* _WHAT YOU ARE ASKED TO DO_: From the entries below, output the line with "Gene set: Carbon" and each following line up to and including the line with "NFIB ATMIN NEK7", exactly as written.

(Collection entries)
========

Organism: Rattus norvegicus
Source: Enrichr library DrugMatrix
Set type: genes differentially expressed in rat or human cells and tissues after a compound
Resource: https://ntp.niehs.nih.gov/drugmatrix/

Up-regulated or higher (303):
Acadvl, Acd, Acta1, Acyp1, Adi1, Adora3, Akt2, Alad, Amfr, Ankrd13c, Ap2m1, Apoa1, Arf4, Arhgdib, Arid2, Arl8b, Asic3, Atf6b, Atp5f1a, Atp5f1d, Atp5po, Banf1, Baz1b, Bcas2, Bpgm,
Bri3, Bzw1, C1qa, C1qb, C1qbp, C1qc, Calm2, Calm3, Cand1, Canx, Capn15, Carhsp1, Casq1, Ccdc28a, Ccl6, Ccna2, Ccni, Cd47, Cdc42, Cdc42ep3, Cdh1, Cdk1, Cdkn2c, Cdr2, Ciapin1,
Cib1, Cipc, Ckap5, Ckm, Clk2, Clk3, Cndp1, Copb2, Cops6, Coq3, Cox14, Cr1l, Cstb, Ctbp1, Cux1-ps1, Ddx27, Dhrs11, Dnajc9, Dohh, Dpm2, Dusp7, Dynll1, Eif2b4, Eif3h, Emg1,
Erp29, Etf1, Ethe1, Exosc2, Fam89b, Farsb, Fbl, Fcgr3a, Fcna, Fech, Fth1, Fundc1, Gadd45gip1, Gars1, Gata1, Gins1, Glod4, Glod5, Glul, Gpnmb, Gpsm3, Gripap1, Grpel1, Gsr, Gsta2,
Gstp1, H1f0, Hbs1l, Hemgn, Hip1r, Hmga2, Hmgb2, Hmgn1, Hmox1, Hspbp1, Hspe1, Hypk, Id1, Ikzf5, Irf7, Itgb2, Itpa, Jade1, Kansl2, Kmt5a, Lamp1, Lamtor2, Larp7, Ldha, Lgals1,
Lgals3bp, LOC120102456, LOC685548, Lsm5, Lsp1, Luc7l2, Lyar, Lypla2, Maf, Mcm4, Mdc1, Mdh2, Med1, Mgat3, Mier1, Mmp14, Mmp2, Mob2, Morc3, Mpst, Mrpl10, Mrpl17, Mrpl18, Mrpl21, Mrpl27,
Mrpl43, Mrps12, Mrps30, Mrps35, Mta2, Mybl2, Mybpc2, Nap1l4, Ncapd2, Ndufa5, Ndufb11, Ndufb8, Ndufv2, Nedd8, Nherf1, Nipsnap3a, Nme1, Nme2, Nsun2, Nudt21, Nup93, Oas1k, Osbp, Papola, Papss1,
Park7, Pcbp1, Pdcd6ip, Per1, Pgam1, Pola2, Polr2g, Popdc2, Ppm1a, Ppp1cc, Ppp1r9b, Ppp3r1, Prdx1, Prdx2, Prpf38b, Prps1, Prpsap2, Psma1, Psma2, Psma5, Psma6, Psmb9, Psmc1, Psmc5, Psmd3,
Psmd6, Psme1, Psme2, Psmg1, Pttg1ip, Rack1, Rbm17, Rbm3, Rcor1, Rela, RGD1561181, RGD1563521, RGD1564906, Rgr, Rgs12, Rheb, Rhog, Rmnd5a, Rnf114, Rnf19a, Rnf5, Rnps1, Rpl10, Rpl13a, Rpl21,
Rpl29, Rpl32, Rpl35a, Rpl39, Rps10, Rps17, Rps20, Rps3a, Rps5, Rps6, Rps8, Rraga, Rrm1, RT1-DMb, Samd9, Scn4a, Scoc, Septin1, Shmt2, Skic8, Slc40a1, Smc3, Smox, Smpd1, Snrnp27,
Snrnp40, Snrpa, Snrpel1, Snx3, Sod1, Spc25, Srgn, Srrm2, Srsf11, Ssr2, Stat2, Stmn1, Stt3b, Sub1, Tbca, Tgfbr1, Thrap3, Tjap1, Tle5, Tmcc2, Tmem176a, Tnni2, Tomm22, Tpt1, Trappc1,
Trio, Triobp, Ttc1, Tuba1b, Tubb5, Ube2l3, Ube2l6, Ube2r2, Ube2z, Ubl3, Ucp2, Uqcrc2, Uqcrh, Urod, Usp1, Usp18, Usp5, Vdac2, Vps29, Wbp2, Xpo1, Ybx1, Ybx3, Zc3h10, Zfp36,
Zfp36l2, Zfp414, Zfx

Down-regulated or lower (297):
LOC366772 Tpcn1 Dot1l Nedd4 Sparc Uso1 Eif5 Cbln2 Prelid1 Zfp260 Eif2s1 Tollip Bag6 Rab29 Cavin2 Fgf9 Nlgn2 Diaph1 Slc38a2 Pik3cd Akap17a Vwf Rb1 Xpo7 Plac8
Cnot8 Ncaph2 Vim Copa Btf3 Emb H2az2 Fen1 Ube2b Anapc2 Ddx6 Sod2 Khk Nup210 Unc119 Rps19 Rbbp7 Fam120a Srsf5 Synj1 Cdipt Kifc1 Ogt Lgals3 Tnc
Rab27a Sptbn1 Fbxo11 Phf2 Chst10 Msl2 Npy Mrfap1 Clk4 Ets1 Spc24 Lcp1 Limd2 Rnpep Il16 Rpl6 Cops4 Gnb1 Wipf1 Baz1a Anxa1 Ints13 Mgst1 Ezh1 Msrb1
Ca2 Sh3bgrl3 Tacr1 Atp2b1 Kel Ostf1 Strip1 Chordc1 Memo1 Rps11 Nisch Fam111a Prpf6 Dek Dalrd3 Rasgrp2 Sparcl1 Eef2 Guk1 Os9 Btg2 Gabarap Cyb561a3 Selp Arl5c
Usp32 Stk10 Abi1 Puf60 Cd36 C18h18orf32 Zup1 Pcolce Nop53 Arhgef3 Card19 Hipk1 Hspa5 Tpm4 Vdac3 Selenof Usp3 Hspa8 Arl4a Mkrn1 Pecr Hnrnpm Wdr13 Lbr Bach1
Acp5 Cpeb4 Trak2 Prph Furin Ppp1r18 Prg2 Sltm Cox7b Sert1 Atp5mc3 Brox Use1 Pgk1 Tfrc Arl6ip5 Serf2 Ebf1 Afg3l2 Dync1i2 Septin5 Rpsa Alox15 Tmed7 Tsc22d1
Akap12 Kmt2b Isca1 Ypel4 Tln1 Abtb1 Map3k12 Pla1a Cnppd1 Babam2 Mag Cenpt Txn1 F5 Icam2 Gmfg Psmd4 Spcs3 Acly Cd37 Nnt Rbm10 Itm2c Cmpk1 Trappc2l
Tmem223 Mki67 Gusb Zbtb7a Ptpn18 Sdcbp Cxcl12 Pglyrp1 Rpl23 Tmem14c Myh9 Git2 S100a9 Fermt3 Tmpo Slpi Gclc Dstn Ccdc47 Selenop Ip6k1 Dus1l Fhl1 Il2rg Lig1
Abcf1 Flna Pts Col1a1 Hectd1 Dnmt1 Rab6a Creg1 Tbce Ilk Slc4a1 Cul3 Rpl12 Lcn2 Eif3a Igfbp5 Hnrnpu Mrps5 Alas2 Slc7a9 RT1-Da Fcnb Mmp9 Rbm39 Arrb2
Nxt1 Septin2 Abcb10 Ptpn11 Gadd45a Cdc50a Ibsp Dnajc3 Csrp1 Cd53 Sfpq Inhbe Lyz2 Fnbp4 Son Kdelr1 Gda S100a4 Rps15 P4hb Adrb2 Atp6ap2 Hopx Atosb Als2cl
Nedd4l Hp Fbxl5 C17h6orf62-ps1 Rbpms2 Hnrnpa1 Lig4 Brpf1 Pan3 Ddx39a Rnaset2 Tspan3 Rasa3 Derl1 Pitpnb Rbm8a Pmpca Cd48 Tmem50a Mylk2 Cdc25b Hck Nfe2 Map4k3 Rab24
B3GNT1 Hnrnpk Tprg1l Unc93b1 Arap1 Pgap6 Pklr Eef1b2 Tmed2 Fgl2 Pabir1 Prr13 Wdr1 Psme4 Snw1 Tagln2 Fbxw5 Ltap1 Plec Sephs1 Trim28 Rere

Gene set: Carbon Tetrachloride-400 mg/kg in Corn Oil-Rat-Bone marrow-1d
# LJP006 MCF10A 24H-withaferin-a-10

Organism: Homo sapiens
Source: Enrichr library LINCS L1000 Chem Pert
Set type: genes differentially expressed after treatment with a drug or compound
Resource: https://clue.io/

Up-regulated or higher (125):
F13A1, EZR, ATF3, FEZ1, CHAC1, CIRBP, RRAS, PLAAT3, PMAIP1, HBEGF, MFAP2, EDN3, DNAJB1, FTH1, RHOB, LCN2, BAG3, SRGN, CRYAB, PPP1R15A, EGLN3, IGKV1-5, KCTD5, MXRA7, GARS1,
RGS1, JCHAIN, DNAJB2, CILP, ACAT2, CADM1, GADD45B, CALB1, RABGAP1L, G0S2, GPRC5A, AGR2, PPARD, VAMP8, DHRS9, SOX4, SQLE, WIF1, SLC2A10, HMGCS1, DNAJB9, CKB, IGLJ3, IFI30, XBP1,
MTSS1, IGL, H2BC12, GPX3, PTN, PCK2, NGRN, TMEM45A, H2BC12L, RAC2, SFN, FADS1, NUPR1, H2BC9, BLNK, DUSP5, JUNB, ACTC1, FHL1, ALDH2, VEGFA, HERPUD1, VWA5A, HLA-DQA1, IER5,
SERPINF1, NCF2, STC1, ELN, RGS2, CLIC3, TPSAB1, MMP1, FZD7, ST3GAL5, SEL1L3, HSPA6, ASNS, ZNF423, PPBP, CTH, FOS, TGFBI, ECM1, STC2, MYL9, OLFML3, IGHD, RORA, CAPG,
COL8A2, THBS4, TMBIM1, CCR7, COMP, FGFR2, NDRG1, IGHM, EGR1, CD9, IGFBP3, H1-2, TFPI2, LCP1, CEACAM7, COL6A1, TPSB2, SLC2A3, PLEK2, ITM2C, HMOX1, MLLT11, CDH3, UCP2, APOD

Down-regulated or lower (77):
CD164 MAP7 MKI67 ASPM AMD1 SCARB2 C2CD5 TASOR SORL1 DHX9 LRIG1 HOXA5 FLRT2 CPD MACF1 MTUS1 SEH1L STOM ADAM10 HACD3 MYC LPGAT1 TOP2A IARS2 DSG2
NFIB ATMIN NEK7 DUSP6 PDLIM5 KIF14 GCH1 PUM2 XPO1 PRKDC ADGRG6 NRIP1 OAT IMPA2 TMX1 ATP2C1 CENPF LBR WEE1 CEP350 HS2ST1 ZDHHC6 AGPAT5 RUVBL1 CPNE3
SYPL1 RANBP2 MRTFB TYMS LAPTM4B ME2 ATP6V1A ABHD2 SLC39A8 TMX4 DDX3X FAM120A DAPK1 CSE1L MYH10 PDS5A CAB39 ARHGEF12 CYFIP2 ASCC3 IFRD2 SKAP2 REV3L YME1L1 WASHC4
UBE3C SVIL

========

* _REPLY TO THE EXERCISE_:
Gene set: Carbon Tetrachloride-400 mg/kg in Corn Oil-Rat-Bone marrow-1d
# LJP006 MCF10A 24H-withaferin-a-10

Organism: Homo sapiens
Source: Enrichr library LINCS L1000 Chem Pert
Set type: genes differentially expressed after treatment with a drug or compound
Resource: https://clue.io/

Up-regulated or higher (125):
F13A1, EZR, ATF3, FEZ1, CHAC1, CIRBP, RRAS, PLAAT3, PMAIP1, HBEGF, MFAP2, EDN3, DNAJB1, FTH1, RHOB, LCN2, BAG3, SRGN, CRYAB, PPP1R15A, EGLN3, IGKV1-5, KCTD5, MXRA7, GARS1,
RGS1, JCHAIN, DNAJB2, CILP, ACAT2, CADM1, GADD45B, CALB1, RABGAP1L, G0S2, GPRC5A, AGR2, PPARD, VAMP8, DHRS9, SOX4, SQLE, WIF1, SLC2A10, HMGCS1, DNAJB9, CKB, IGLJ3, IFI30, XBP1,
MTSS1, IGL, H2BC12, GPX3, PTN, PCK2, NGRN, TMEM45A, H2BC12L, RAC2, SFN, FADS1, NUPR1, H2BC9, BLNK, DUSP5, JUNB, ACTC1, FHL1, ALDH2, VEGFA, HERPUD1, VWA5A, HLA-DQA1, IER5,
SERPINF1, NCF2, STC1, ELN, RGS2, CLIC3, TPSAB1, MMP1, FZD7, ST3GAL5, SEL1L3, HSPA6, ASNS, ZNF423, PPBP, CTH, FOS, TGFBI, ECM1, STC2, MYL9, OLFML3, IGHD, RORA, CAPG,
COL8A2, THBS4, TMBIM1, CCR7, COMP, FGFR2, NDRG1, IGHM, EGR1, CD9, IGFBP3, H1-2, TFPI2, LCP1, CEACAM7, COL6A1, TPSB2, SLC2A3, PLEK2, ITM2C, HMOX1, MLLT11, CDH3, UCP2, APOD

Down-regulated or lower (77):
CD164 MAP7 MKI67 ASPM AMD1 SCARB2 C2CD5 TASOR SORL1 DHX9 LRIG1 HOXA5 FLRT2 CPD MACF1 MTUS1 SEH1L STOM ADAM10 HACD3 MYC LPGAT1 TOP2A IARS2 DSG2
NFIB ATMIN NEK7 DUSP6 PDLIM5 KIF14 GCH1 PUM2 XPO1 PRKDC ADGRG6 NRIP1 OAT IMPA2 TMX1 ATP2C1 CENPF LBR WEE1 CEP350 HS2ST1 ZDHHC6 AGPAT5 RUVBL1 CPNE3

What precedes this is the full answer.